There were far less horrific creatures and nasty wraiths churning up The Force here, threatening to eat him alive. It raised a question in his mind about the nature of this trial. Something physical, is what he had come prepared for, yet, there was nothing here beyond the expansive, winding tunnels and the soft thrum of The Force into the soles of his boots. Perhaps that was the trial. Overcome the nothing. Or, perhaps maybe he was overthinking it, as he was wont to do. Kezec kept himself from frustration as he ventured deeper, extending an anxious hand to his side to gently trail his fingertips along the stony, crystalline carapace of the wall countless padawans had passed by before him. Somewhere, distantly, he heard their voices.

'Master, Master! Look!'

'It wasn't even that bad. Hah! You had me scared.'

'Yes, I was terrified.'


Each one widened the smile his presence here etched across his face. So they had felt the same way that he was in this moment, had they? It was reassuring, to say the least. The realization that he had neglected to mention to Master Muwian that the voices of those gone on before him had grown louder and more common in his daily life.
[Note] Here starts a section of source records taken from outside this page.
# SIK2 (salt inducible kinase 2)

Organism: Homo sapiens
Source: KEA3, ARCHS4.coexp library
Content: genes co-expressed with the kinase across public RNA-seq samples

Co-expressed genes (300):
HSPA12B, ABCA9, ADIPOR2, CTIF, ANXA6, SPTBN1, SLC12A4, COL15A1, PFKFB3, TMTC1, NOTCH4, FZD4, SERPINF1, CCL14, RBMS2, AFF4, WDFY3, CD81, AQP7P5, PCYOX1, ADRA2A, HECTD4, BPNT2, MLXIPL, DDR2,
ITSN1, GPD1, CD300LG, CES1, ACOX1, BTNL9, JCAD, CIDEA, GASK1B, LEP, CDC42BPB, TSKU, MAP4, LIPE, RERE, GALNT15, ARHGEF17, PODN, HSPA12A, THRA, TNMD, GYG2, IL6ST, CCDC3, GABRE,
BOK, MPRIP, PALM2AKAP2, MGLL, WNK1, HSPB6, AQP7P2, UBXN2B, EMP1, LPP, ANO6, CIDEC, EGFL6, NFIC, SYT7, CLMP, ITGA7, PFKFB1, GHR, KIF1C, KLF9, AGTR1, YWHAG, SYNE3, NUMA1,
GABARAPL1, LVRN, TAOK1, MAOA, SH3PXD2A, PER3, EPB41L1, AQP7, TIMP2, ZHX3, DYNC1H1, PPP1R1A, ARHGAP35, PDGFRB, FBLN2, ATP2A2, C1QTNF1, LAMA4, PLAAT5, DGAT2, ADCY5, PCOLCE2, VPS13D, ATP2B4, CNOT12,
RETSAT, RHOB, RAPGEF3, FABP4, LRP5, ZBTB47, ABLIM3, MAOB, AGAP1, LAMC1, CAVIN1, KANK2, PLIN1, HDLBP, H6PD, DEFB132, HUWE1, PKD1, ARHGAP21, LRP1, PALM, PLAAT3, DPT, ZNF664, CACNA2D1,
MTURN, EPHX1, DOCK9, MCF2L, PRELP, PPARG, ADIPOQ, SEMA3G, LAMA2, CHRDL1, ADIRF, TEAD1, TAOK2, KCTD12, PDE3B, ACSL1, KIF13A, MEGF8, ALDH1L1, TOM1L2, C2CD2, KCNIP2, NFE2L1, VEGFB, PDE2A,
VKORC1L1, NPR1, SORBS1, TMT1A, AQP7P1, ASPNAT, PTPRS, PRXL2A, SCD, GLYAT, TEF, EPB41L2, MPDZ, PGRMC2, CRY2, SAMD4A, ABCA10, ITIH5, TNS1, SPTAN1, SH3D19, SETD7, ATN1, SHANK3, MICAL3,
MOCS1, AOC3, NEURL1B, IRX6, SORT1, ATP9A, G0S2, SLC16A7, ALDH2, CD151, ASPH, ZCCHC24, TNXB, RHOQ, PTPRB, MCAM, C1S, CLSTN2, KLB, PALMD, PTGER3, PDE4DIP, PRRC2B, ADH1B, FERMT2,
EIF4EBP2, GSN, SLC19A3, ADAMTS15, ACACB, SNED1, ADD1, PTPRF, MEOX1, LPL, PLXNA4, TRARG1, AQP1, ACSS2, PARVA, ECPAS, ACVR1C, NID1, RBP7, CEBPA, FAM168A, PC, DAAM2, COBLL1, ADCY4,
DAB2IP, ADGRF5, SYNPO, MRAP, MTARC1, BCL2L2, VLDLR, GPIHBP1, TNS2, FMO2, ANGPTL2, HERC2, ABCA8, ROCK2, FHL1, ITGA1, MXRA7, ECM2, DOCK6, TMEM132C, UBR3, RDH5, TGFBR2, PKDCC, EPAS1,
PNPLA2, AOX1, GPAM, MRAS, TLN2, LIFR, ARHGEF12, TSPAN9, PTPRM, PHLDB1, SKI, ECHDC2, PTPN11, SOD3, AHNAK, KIF1B, CD36, SASH1, PDK4, CYBRD1, ZNF704, ZC3H7B, CASKIN2, TRIO, SNX33,
CLEC3B, FMOD, SCARB2, CRTAP, SLIT3, SCARA5, MBNL2, NFIX, EHD2, MYO1C, THRSP, AIFM2, MACF1, LAMB2, ADCY6, HIPK2, ADGRA2, ACO1, TACC1, PLIN4, ABCA6, ZBTB4, ATP2C1, PDZD2, APP
RPS15
Homo sapiens, Enrichr library huMAP

Set type: proteins that physically interact with the named protein or belong to its complex
Resource: http://proteincomplexes.org/

Genes (34):
NOLC1, EBNA1BP2, RPL10, RPL39, RPL3, TSR1, RPL30, FAU, RPS25, G3BP1, SLC25A4, RPL26L1, IGF2BP3, RPL11, HNRNPU, RPS9, RPS8, PES1, RPS27, RPS17, RPL13, DDX47, RPS15A, RPL37, RPS27A,
RPL14, RPS5, RPL21, RPS3A, RPS3, RPL36AL, RPF2, RPS21, RPL27A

The ability to sense such things was not entirely uncommon, but it was one that required special honing, so he had been told, to be used for the betterment of the Jedi and their kind. 'It's easy,' his Master had cautioned, 'to listen to the lies of the dead and fall into the Darkness.'

The miraluka huffed aloud, allowing his cheeks to puff out briefly in his slow-pan around the cavern. Four paths in total branched out from the chamber he currently stood in, each one almost perfectly identical. He considered the logic of the setup. Of course, it was entirely possible the pathways were physically distinguishable from one another but held no differences in conductive composition. A curious hum departed as he stepped off, stretching up onto his toes to extend a hand over his head, allowing him to brush his fingertips along the roof of the cavern. He could leave himself a trail, couldn't he? Just in case he needed to backtrack? That would be the logical option. Just as he carefully began to unwind the scarf from around his throat, he felt a thread pulled from within the bottom of his stomach.

Enough, that was, to make him freeze. That feeling- it was as though someone had stitched a line through his navel and anchored it to his spine, threading back around between the vertebra and back out the same way it had come. It was faint but strong enough to propel him forward almost against his will. The Force was calling him. Without a second thought or moment of hesitation, Kezec rushed down the path that was the second from his right, filling the quiet cavern with the echoing thump of his sliding boot steps. This tunnel spat him out into another chamber, one just as similar in its painted, illuminated greys as the previous. Only through The Force, could he see each of the tunnels webbing out from where he stood. Rather than think so hard, he furrowed his brow, creasing his blindfold, and focused intently on only what it was he felt. He reached for that strange, stringy tug at his gut once again, and the second he felt it ushering him in one direction over the others, that was the direction he set his feet.

The Force was calling him.

It was guiding him.

And it was the key to his success. It always had been.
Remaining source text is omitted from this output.